34. Средина России, зимнее морозное утро.

На опушке бросового леса сидит, раздувшись от холода, ворона. Лес дрянной – берёзки, осинник – забрёл уже далеко в поле, подбирается к пустой покинутой деревушке. Для меня это уже история: когда-то росли тут старые берёзы, на них сидели тетерева, а в деревне в двухэтажном купеческом особняке была контора сельсовета. Потом берёзы срубили, землю распахали, засыпали химикатами, и тетерева сгинули как то купеческое семейство из дома. Потом изгнали из этого дома и сельсовет, а сам дом разломали, растащили как двойного классового врага. Поле вновь стало зарастать лесом…

И вот сидит ворона на молодой уже, новой берёзе (на прежнем тетеревином месте) глядит на полуразрушенный особняк и будто что вспоминает своей серой «комбедовской» головой.

Над пустыми белыми полями восходит солнце. Можно бы поорать, похвалится победно на всю округу. Но ворона не решается. Она видит меня одинокого в поле, и я её вижу. И никого больше нет.

Мороз, зима, средина России. И мы оба в нерешительности: куда улететь, куща идти – оба не знаем.


35. Россия выше и величавее Царя, Ленина, Президента… Больше их, значительнее – такое чувство должно зародиться нынче в душе у каждого, кто остался в России. Её почти полностью вычистили нынче (ограбили) свои и чужие, довели до крайнего унижения. Но какой-то ген прежнего величия ещё остался – не вывезли за границу, не уничтожили окончательно в лагерях, на войнах, в морах, в полях… На нас нынешних лежит великая миссия: переварить, простить и где можно, примирить царское и большевицкое, зарубежное и лагерное, духовное и материальное – всё русское, российское, всё наше, своё. Таких завалов, заторов история ещё не скапливала ни для одного поколения России. Ну уж достанется! И конечно, не «новым русским», а «новым-новым», которые научатся не только считать, а нормально говорить и писать по-русски.

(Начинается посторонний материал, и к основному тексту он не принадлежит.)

Pathway: Nicotinate and nicotinamide metabolism - Pantoea anthophila
KEGG pathway pano00760
Organism: Pantoea anthophila (Prokaryotes > Bacteria > Enterobacteria > Pantoea)
Only part of this genome's gene assignments is listed here.
Class: Metabolism > Metabolism of cofactors and vitamins

## NAD biosynthesis, aspartate => quinolinate => NAD (module M00115, complete in this genome)
(1) L-Aspartate => Iminoaspartate. L-Aspartate + Oxygen <=> Iminoaspartate + Hydrogen peroxide (R00481, EC 1.4.3.16). Catalysed by L-aspartate oxidase: nadB (OJ965_07185).
(2) Iminoaspartate => Quinolinate. Quinolinate + 2 H2O + Orthophosphate <=> Iminoaspartate + Glycerone phosphate (R04292, EC 2.5.1.72). Catalysed by quinolinate synthase: nadA (OJ965_15510).
(3) Quinolinate => Nicotinate D-ribonucleotide. Nicotinate D-ribonucleotide + Diphosphate + CO2 <=> Quinolinate + 5-Phospho-alpha-D-ribose 1-diphosphate (R03348, EC 2.4.2.19). Catalysed by nicotinate-nucleotide pyrophosphorylase (carboxylating): nadC (OJ965_17635).
(4) Nicotinate D-ribonucleotide <=> Deamino-NAD+. ATP + Nicotinate D-ribonucleotide <=> Diphosphate + Deamino-NAD+ (R03005, EC 2.7.7.1, 2.7.7.18). Catalysed by nicotinate-nucleotide adenylyltransferase: nadD (OJ965_15875); HTH-type transcriptional regulator, transcriptional repressor of NAD biosynthesis genes: nadR (OJ965_18105).
(5) Deamino-NAD+ => NAD+. ATP + Deamino-NAD+ + Ammonia <=> AMP + Diphosphate + NAD+ (R00189, EC 6.3.1.5). Catalysed by NAD+ synthase: nadE (OJ965_12860).

## Further reactions
Succinate semialdehyde => Succinate. Succinate semialdehyde + NAD+ + H2O <=> Succinate + NADH + H+ (R00713, EC 1.2.1.16, 1.2.1.24). Catalysed by succinate-semialdehyde dehydrogenase / glutarate-semialdehyde dehydrogenase: OJ965_05035, OJ965_09450, OJ965_14390; succinate-semialdehyde dehydrogenase: OJ965_00160.
Succinate semialdehyde => Succinate. Succinate semialdehyde + NADP+ + H2O <=> Succinate + NADPH + H+ (R00714, EC 1.2.1.16, 1.2.1.79). Catalysed by succinate-semialdehyde dehydrogenase / glutarate-semialdehyde dehydrogenase: OJ965_05035, OJ965_09450, OJ965_14390; succinate-semialdehyde dehydrogenase: OJ965_00160.
Nicotinate D-ribonucleotide <=> Nicotinate. Nicotinate D-ribonucleotide + Diphosphate + ADP + Orthophosphate <=> Nicotinate + 5-Phospho-alpha-D-ribose 1-diphosphate + ATP + H2O + H+ (R01724, EC 6.3.4.21). Catalysed by nicotinate phosphoribosyltransferase: pncB (OJ965_14580).
Nicotinate D-ribonucleotide => Nicotinate D-ribonucleoside. Nicotinate D-ribonucleotide + H2O <=> Nicotinate D-ribonucleoside + Orthophosphate (R03346, EC 3.1.3.5). Catalysed by 5'-nucleotidase: OJ965_15760; 5'/3'-nucleotidase: surE (OJ965_06650); 5'-nucleotidase / UDP-sugar diphosphatase: ushA (OJ965_16210).
Nicotinate D-ribonucleoside <=> Nicotinate. Nicotinate D-ribonucleoside + Orthophosphate <=> Nicotinate + alpha-D-Ribose 1-phosphate + H+ (R02295, EC 2.4.2.1). Catalysed by purine-nucleoside phosphorylase: deoD (OJ965_05900).
Deamino-NAD+ => Nicotinate D-ribonucleotide. Deamino-NAD+ + H2O <=> AMP + Nicotinate D-ribonucleotide (R03004, EC 3.6.1.22, 3.6.1.9). Catalysed by NAD+ diphosphatase: nudC (OJ965_19750); nucleoside triphosphate diphosphatase: mazG (OJ965_06555).
Nicotinamide => Nicotinate. Nicotinamide + H2O <=> Nicotinate + Ammonia (R01268, EC 3.5.1.19). Catalysed by nicotinamidase/pyrazinamidase: pncA (OJ965_10835).
NAD+ => Nicotinamide D-ribonucleotide. NAD+ + H2O <=> AMP + Nicotinamide D-ribonucleotide (R00103, EC 3.6.1.22, 3.6.1.9). Catalysed by NAD+ diphosphatase: nudC; nucleoside triphosphate diphosphatase: mazG.
Nicotinamide D-ribonucleotide <=> NAD+. ATP + Nicotinamide D-ribonucleotide <=> Diphosphate + NAD+ (R00137, EC 2.7.7.1, 2.7.7.18). Catalysed by nicotinate-nucleotide adenylyltransferase: nadD; HTH-type transcriptional regulator, transcriptional repressor of NAD biosynthesis genes: nadR.
NAD+ => NADP+. ATP + NAD+ <=> ADP + NADP+ (R00104, EC 2.7.1.23). Catalysed by NAD+ kinase: nadK (OJ965_07155).
NAD+ <=> NADP+. NADPH + NAD+ <=> NADP+ + NADH (R00112, EC 1.6.1.1). Catalysed by NAD(P) transhydrogenase: sthA (OJ965_03465).
NAD+ => Nicotinamide. NAD+ + Histone N6-acetyl-L-lysine + H2O <=> Nicotinamide + Histone-L-lysine + O-Acetyl-ADP-ribose + H+ (R10633, EC 2.3.1.286). Catalysed by NAD-dependent protein deacetylase/lipoamidase: cobB (OJ965_13770).
NAD+ => Nicotinamide. NAD+ + Protein N6-acetyl-L-lysine + H2O <=> Nicotinamide + Protein lysine + O-Acetyl-ADP-ribose + H+ (R10634, EC 2.3.1.286). Catalysed by NAD-dependent protein deacetylase/lipoamidase: cobB.
NAD+ <=> NADP+. NADPH + NAD+ + H+ <=> NADP+ + NADH + H+ (R13176, EC 7.1.1.1). Catalysed by proton-translocating NAD(P)+ transhydrogenase subunit alpha: pntA (OJ965_11450); proton-translocating NAD(P)+ transhydrogenase subunit beta: pntB (OJ965_11455).
Nicotinamide D-ribonucleotide => Nicotinate D-ribonucleotide. Nicotinamide D-ribonucleotide + H2O <=> Nicotinate D-ribonucleotide + Ammonia (R02322, EC 3.5.1.42). Catalysed by nicotinamide-nucleotide amidase: pncC (OJ965_06725).
Nicotinamide D-ribonucleotide => Nicotinamide-beta-riboside. Nicotinamide D-ribonucleotide + H2O <=> Nicotinamide-beta-riboside + Orthophosphate (R02323, EC 3.1.3.5). Catalysed by 5'-nucleotidase: OJ965_15760; 5'/3'-nucleotidase: surE; 5'-nucleotidase / UDP-sugar diphosphatase: ushA.
Nicotinamide-beta-riboside <=> Nicotinamide. Nicotinamide-beta-riboside + Orthophosphate <=> Nicotinamide + alpha-D-Ribose 1-phosphate (R02294, EC 2.4.2.1). Catalysed by purine-nucleoside phosphorylase: deoD.
Nicotinamide-beta-riboside => Nicotinamide D-ribonucleotide. ATP + Nicotinamide-beta-riboside <=> ADP + Nicotinamide D-ribonucleotide (R02324, EC 2.7.1.22). Catalysed by HTH-type transcriptional regulator, transcriptional repressor of NAD biosynthesis genes: nadR.

## Modules complete in this genome
NAD biosynthesis, aspartate => quinolinate => NAD (M00115)
Cell Envelope Biosynthesis in Lactobacillus gallinarum HFD4
Subsystem of EMBL GEMs Lactobacillus gallinarum HFD4, a genome-scale metabolic model of Lactobacillus gallinarum HFD4. It holds 97 reactions and 24 genes.
The model file names no subsystems; reactions are grouped by the subsystem or pathway that their identifiers have in BiGG, VMH, KEGG or MetaCyc.

- Acetoacetyl-ACP + H+ + NADPH <-> (3R)-3-Hydroxyacyl-[acyl-carrier protein] + NADP+ in the cytosol. 3-oxoacyl-[acyl-carrier-protein] reductase (n-C4:0) (EC 1.1.1.100), encoded by WP_060471604.1 or WP_060471795.1.
- (3R)-3-Hydroxyacyl-[acyl-carrier protein] -> But-2-enoyl-[acyl-carrier protein] + H2O in the cytosol. 3-hydroxyacyl-[acyl-carrier-protein] dehydratase (n-C4:0) (EC 4.2.1.58), encoded by WP_060471601.1.
- But-2-enoyl-[acyl-carrier protein] + H+ + NADH -> Butyryl-ACP (n-C4:0ACP) + NAD+ in the cytosol. Enoyl-[acyl-carrier-protein] reductase (NADH) (n-C4:0) (EC 2.3.1.-), encoded by WP_054640358.1.
- Butyryl-ACP (n-C4:0ACP) + H+ + Malonyl-[acyl-carrier protein] -> 3-Oxohexanoyl-[acyl-carrier protein] + Acyl carrier protein + CO2 in the cytosol. 3-oxoacyl-[acyl-carrier-protein] synthase (n-C6:0) (EC 2.3.1.86), encoded by WP_003625237.1 or WP_060471605.1.
- 3-Oxohexanoyl-[acyl-carrier protein] + H+ + NADPH <-> (R)-3-Hydroxyhexanoyl-[acyl-carrier protein] + NADP+ in the cytosol. 3-oxoacyl-[acyl-carrier-protein] reductase (n-C6:0) (EC 2.3.1.86), encoded by WP_060471604.1 or WP_060471795.1.
- (R)-3-Hydroxyhexanoyl-[acyl-carrier protein] -> H2O + Trans-Hex-2-enoyl-[acyl-carrier protein] in the cytosol. 3-hydroxyacyl-[acyl-carrier-protein] dehydratase (n-C6:0) (EC 4.2.1.59), encoded by WP_060471601.1.
- H+ + NADH + Trans-Hex-2-enoyl-[acyl-carrier protein] -> Hexanoyl-ACP (n-C6:0ACP) + NAD+ in the cytosol. Enoyl-[acyl-carrier-protein] reductase (NADH) (n-C6:0) (EC 2.3.1.-), encoded by WP_054640358.1.
- H+ + Hexanoyl-ACP (n-C6:0ACP) + Malonyl-[acyl-carrier protein] -> 3-Oxooctanoyl-[acyl-carrier protein] + Acyl carrier protein + CO2 in the cytosol. 3-oxoacyl-[acyl-carrier-protein] synthase (n-C8:0) (EC 2.3.1.86), encoded by WP_003625237.1 or WP_060471605.1.
- 3-Oxooctanoyl-[acyl-carrier protein] + H+ + NADPH <-> (R)-3-Hydroxyoctanoyl-[acyl-carrier protein] + NADP+ in the cytosol. 3-oxoacyl-[acyl-carrier-protein] reductase (n-C8:0) (EC 2.3.1.86), encoded by WP_060471604.1 or WP_060471795.1.
- (R)-3-Hydroxyoctanoyl-[acyl-carrier protein] -> H2O + Trans-Oct-2-enoyl-[acyl-carrier protein] in the cytosol. 3-hydroxyacyl-[acyl-carrier-protein] dehydratase (n-C8:0) (EC 4.2.1.59), encoded by WP_060471601.1.
- H+ + NADH + Trans-Oct-2-enoyl-[acyl-carrier protein] -> NAD+ + Octanoyl-ACP (n-C8:0ACP) in the cytosol. Enoyl-[acyl-carrier-protein] reductase (NADH) (n-C8:0) (EC 2.3.1.-), encoded by WP_054640358.1.
- H+ + Malonyl-[acyl-carrier protein] + Octanoyl-ACP (n-C8:0ACP) -> 3-Oxodecanoyl-[acyl-carrier protein] + Acyl carrier protein + CO2 in the cytosol. 3-oxoacyl-[acyl-carrier-protein] synthase (n-C10:0) (EC 2.3.1.86), encoded by WP_003625237.1 or WP_060471605.1.
- 3-Oxodecanoyl-[acyl-carrier protein] + H+ + NADPH <-> (R)-3-Hydroxydecanoyl-[acyl-carrier protein] + NADP+ in the cytosol. 3-oxoacyl-[acyl-carrier-protein] reductase (n-C10:0) (EC 2.3.1.86), encoded by WP_060471604.1 or WP_060471795.1.
- (R)-3-Hydroxydecanoyl-[acyl-carrier protein] -> H2O + Trans-Dec-2-enoyl-[acyl-carrier protein] in the cytosol. 3-hydroxyacyl-[acyl-carrier-protein] dehydratase (n-C10:0) (EC 4.2.1.59), encoded by WP_060471601.1.
- H+ + NADH + Trans-Dec-2-enoyl-[acyl-carrier protein] -> Decanoyl-ACP (n-C10:0ACP) + NAD+ in the cytosol. Enoyl-[acyl-carrier-protein] reductase (NADH) (n-C10:0) (EC 2.3.1.-), encoded by WP_054640358.1.
- Decanoyl-ACP (n-C10:0ACP) + H+ + Malonyl-[acyl-carrier protein] -> 3-Oxododecanoyl-[acyl-carrier protein] + Acyl carrier protein + CO2 in the cytosol. 3-oxoacyl-[acyl-carrier-protein] synthase (n-C12:0) (EC 2.3.1.86), encoded by WP_003625237.1 or WP_060471605.1.
- 3-Oxododecanoyl-[acyl-carrier protein] + H+ + NADPH <-> (R)-3-Hydroxydodecanoyl-[acyl-carrier protein] + NADP+ in the cytosol. 3-oxoacyl-[acyl-carrier-protein] reductase (n-C12:0) (EC 2.3.1.86), encoded by WP_060471604.1 or WP_060471795.1.
- (R)-3-Hydroxydodecanoyl-[acyl-carrier protein] -> H2O + Trans-Dodec-2-enoyl-[acyl-carrier protein] in the cytosol. 3-hydroxyacyl-[acyl-carrier-protein] dehydratase (n-C12:0) (EC 4.2.1.59), encoded by WP_060471601.1.
- H+ + NADH + Trans-Dodec-2-enoyl-[acyl-carrier protein] -> Dodecanoyl-ACP (n-C12:0ACP) + NAD+ in the cytosol. Enoyl-[acyl-carrier-protein] reductase (NADH) (n-C12:0) (EC 2.3.1.-), encoded by WP_054640358.1.
- Dodecanoyl-ACP (n-C12:0ACP) + H+ + Malonyl-[acyl-carrier protein] -> 3-Oxotetradecanoyl-[acyl-carrier protein] + Acyl carrier protein + CO2 in the cytosol. 3-oxoacyl-[acyl-carrier-protein] synthase (n-C14:0) (EC 2.3.1.86), encoded by WP_003625237.1 or WP_060471605.1.
- 3-Oxotetradecanoyl-[acyl-carrier protein] + H+ + NADPH <-> (R)-3-Hydroxytetradecanoyl-[acyl-carrier protein] + NADP+ in the cytosol. 3-oxoacyl-[acyl-carrier-protein] reductase (n-C14:0) (EC 2.3.1.86), encoded by WP_060471604.1 or WP_060471795.1.
- (R)-3-Hydroxytetradecanoyl-[acyl-carrier protein] -> H2O + Trans-Tetradec-2-enoyl-[acyl-carrier protein] in the cytosol. 3-hydroxyacyl-[acyl-carrier-protein] dehydratase (n-C14:0) (EC 4.2.1.59), encoded by WP_060471601.1.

Вся нынешняя чехарда вокруг Думы, Правительства, Президента – это примерка сил, детская игра со смертельным исходом для одних и торжеством вечно гонимой правды. Сейчас привлекает всех экономическое, поле борьбы, но важнее – поле духовное. Народ, а точнее остатки народа, должны воспрянуть и сами сохранить свою землю, не оглядываясь больше на Кремль. Настало время ощутить своё величие не царю, не генсеку партии и не президенту, а самому народу, каждой отдельной личности. Иначе всё пропало.


36. Сказать «моя Россия» всегда легче, чем «я твой, Россия». Тут проходит водораздел: господин отечества и слуга отечества. Лучше быть слугой у сильного отечества нежели господином у отечества умирающего. Слуг помнит народ, а господа сами записывают себя в историю. Но и в Истории последнее слово принадлежит народу.


37. Над рекой гора, по верху горы дорога, над дорогой небо, в небе летят гуси. Весной – на север, осенью – вниз по реке. И люди идут в обе стороны над рекой по дороге. Но дальше сельсовета в одну сторону и дальше собственного дома – в другую не ходят. И так много десятилетий много поколений мотаются туда-сюда, разогнувшись от полевых или домашних работ. Река, дорога и небо для них есть свобода, иной они не знали, не видели.

И вот однажды их пригласили голосовать, и они проголосовали за Жириновского к удивлению Черномырдина. Почему? Потому что Жириновский в их жизни первый человек, который чувствует себя свободно даже в Кремле. Они и проголосовали за свободу, о которой всё твердят им на все лады, а землю не дают.


38. Мы изнасилованы вождями, развращены пролетарскими «гениями», отравлены опиумом марксистской философии… Мы перестали доверять своему уму, чувствам, совести, своей силе, умению. Чтобы излечиться от всего этого, надо бросить всякую высокую идейность, не искать среди политиков нового гения, не переживать за весь мир. Надо просто пожить нормально, заботясь только о хлебе, о земле, о своём доме, избавить себя и детей от забот об авторитете очередного вождя. Даже памятники всем этим «гениям» не трогать пока: пусть стоят обездоленно среди нас обворованных и оборванных, пусть «поглядят»; придёт время – и они сами своим революционным шагом уйдут в музей.